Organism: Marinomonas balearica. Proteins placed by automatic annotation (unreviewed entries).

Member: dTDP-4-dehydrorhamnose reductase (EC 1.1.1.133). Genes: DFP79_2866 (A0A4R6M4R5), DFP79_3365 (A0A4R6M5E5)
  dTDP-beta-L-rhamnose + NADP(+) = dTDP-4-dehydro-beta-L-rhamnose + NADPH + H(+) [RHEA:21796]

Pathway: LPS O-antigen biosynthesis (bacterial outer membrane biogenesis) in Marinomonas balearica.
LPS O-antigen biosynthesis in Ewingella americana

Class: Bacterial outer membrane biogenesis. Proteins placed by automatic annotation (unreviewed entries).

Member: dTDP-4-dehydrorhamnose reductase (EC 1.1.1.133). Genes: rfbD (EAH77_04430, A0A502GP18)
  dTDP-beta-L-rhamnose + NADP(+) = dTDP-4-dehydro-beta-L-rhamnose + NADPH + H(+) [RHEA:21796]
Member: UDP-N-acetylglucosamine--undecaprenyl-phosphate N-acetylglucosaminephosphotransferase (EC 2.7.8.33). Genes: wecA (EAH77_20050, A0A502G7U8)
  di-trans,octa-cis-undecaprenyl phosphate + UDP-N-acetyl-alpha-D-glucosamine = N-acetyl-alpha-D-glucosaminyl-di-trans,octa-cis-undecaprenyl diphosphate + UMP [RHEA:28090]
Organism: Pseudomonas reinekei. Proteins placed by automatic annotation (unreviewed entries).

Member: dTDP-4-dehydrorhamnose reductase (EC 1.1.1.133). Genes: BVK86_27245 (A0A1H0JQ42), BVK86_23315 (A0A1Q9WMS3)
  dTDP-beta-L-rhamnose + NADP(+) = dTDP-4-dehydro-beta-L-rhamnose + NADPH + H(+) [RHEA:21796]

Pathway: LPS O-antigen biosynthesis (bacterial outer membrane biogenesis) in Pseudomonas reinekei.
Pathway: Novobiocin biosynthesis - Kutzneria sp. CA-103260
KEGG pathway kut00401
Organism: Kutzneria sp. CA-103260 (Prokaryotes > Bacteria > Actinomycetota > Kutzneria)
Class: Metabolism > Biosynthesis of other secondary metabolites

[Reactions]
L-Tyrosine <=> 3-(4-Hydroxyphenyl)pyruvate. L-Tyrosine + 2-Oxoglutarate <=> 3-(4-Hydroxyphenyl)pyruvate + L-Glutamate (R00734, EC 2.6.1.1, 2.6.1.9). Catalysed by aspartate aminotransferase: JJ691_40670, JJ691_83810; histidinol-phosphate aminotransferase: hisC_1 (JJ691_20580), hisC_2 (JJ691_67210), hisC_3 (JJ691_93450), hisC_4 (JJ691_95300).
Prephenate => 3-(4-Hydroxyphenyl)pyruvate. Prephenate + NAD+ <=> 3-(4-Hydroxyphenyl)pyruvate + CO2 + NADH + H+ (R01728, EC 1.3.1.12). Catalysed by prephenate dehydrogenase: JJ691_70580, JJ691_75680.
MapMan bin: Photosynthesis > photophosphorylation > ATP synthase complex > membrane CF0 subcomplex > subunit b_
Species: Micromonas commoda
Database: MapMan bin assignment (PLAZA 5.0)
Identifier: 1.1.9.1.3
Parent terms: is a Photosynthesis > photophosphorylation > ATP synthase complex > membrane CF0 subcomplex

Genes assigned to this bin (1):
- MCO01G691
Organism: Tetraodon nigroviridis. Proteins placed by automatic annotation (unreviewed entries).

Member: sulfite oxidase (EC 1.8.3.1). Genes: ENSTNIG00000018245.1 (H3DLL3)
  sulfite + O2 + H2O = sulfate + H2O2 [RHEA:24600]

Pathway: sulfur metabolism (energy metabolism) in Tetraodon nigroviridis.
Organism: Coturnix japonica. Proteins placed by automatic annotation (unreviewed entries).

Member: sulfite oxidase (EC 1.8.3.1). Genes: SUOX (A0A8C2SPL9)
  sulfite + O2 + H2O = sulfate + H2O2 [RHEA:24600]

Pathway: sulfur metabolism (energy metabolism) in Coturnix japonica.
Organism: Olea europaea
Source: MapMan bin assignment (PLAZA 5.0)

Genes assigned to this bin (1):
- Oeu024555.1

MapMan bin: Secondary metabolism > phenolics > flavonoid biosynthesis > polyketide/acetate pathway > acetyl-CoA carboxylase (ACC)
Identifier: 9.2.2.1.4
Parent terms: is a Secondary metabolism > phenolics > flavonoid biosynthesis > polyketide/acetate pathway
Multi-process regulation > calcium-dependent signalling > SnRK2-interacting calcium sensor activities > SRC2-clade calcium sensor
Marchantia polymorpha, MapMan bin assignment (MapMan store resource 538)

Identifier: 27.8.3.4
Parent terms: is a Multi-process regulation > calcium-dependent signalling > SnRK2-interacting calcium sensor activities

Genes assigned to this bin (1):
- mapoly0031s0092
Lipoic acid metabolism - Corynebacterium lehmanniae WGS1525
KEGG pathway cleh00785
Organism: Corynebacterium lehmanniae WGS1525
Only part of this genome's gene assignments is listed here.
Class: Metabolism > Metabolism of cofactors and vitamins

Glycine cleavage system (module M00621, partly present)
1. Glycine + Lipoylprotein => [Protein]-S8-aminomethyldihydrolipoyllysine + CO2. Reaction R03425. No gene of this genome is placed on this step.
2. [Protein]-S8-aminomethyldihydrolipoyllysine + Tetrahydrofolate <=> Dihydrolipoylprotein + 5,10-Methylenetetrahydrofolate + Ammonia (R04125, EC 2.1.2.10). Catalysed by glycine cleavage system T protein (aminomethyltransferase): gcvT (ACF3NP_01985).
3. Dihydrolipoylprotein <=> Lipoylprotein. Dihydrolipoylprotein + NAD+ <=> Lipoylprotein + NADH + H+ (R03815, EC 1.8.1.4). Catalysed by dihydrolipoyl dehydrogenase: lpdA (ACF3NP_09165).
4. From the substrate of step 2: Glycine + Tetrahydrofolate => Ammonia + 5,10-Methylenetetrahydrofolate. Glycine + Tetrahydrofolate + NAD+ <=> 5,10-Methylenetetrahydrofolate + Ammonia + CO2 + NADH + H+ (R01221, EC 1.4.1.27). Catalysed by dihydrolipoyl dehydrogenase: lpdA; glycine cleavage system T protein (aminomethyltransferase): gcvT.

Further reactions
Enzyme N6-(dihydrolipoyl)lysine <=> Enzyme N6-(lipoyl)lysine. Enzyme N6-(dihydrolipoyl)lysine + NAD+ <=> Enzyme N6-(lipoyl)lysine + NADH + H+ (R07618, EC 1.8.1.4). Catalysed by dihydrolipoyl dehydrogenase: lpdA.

# ASSIGNMENT
In the records above, find the line with "KEGG pathway cleh00785"; write out exactly that line and each one after it, stopping after the line with "1. Glycine +".

# RESULT OF THIS EXERCISE
KEGG pathway cleh00785
Organism: Corynebacterium lehmanniae WGS1525
Only part of this genome's gene assignments is listed here.
Class: Metabolism > Metabolism of cofactors and vitamins

Glycine cleavage system (module M00621, partly present)
1. Glycine + Lipoylprotein => [Protein]-S8-aminomethyldihydrolipoyllysine + CO2. Reaction R03425. No gene of this genome is placed on this step.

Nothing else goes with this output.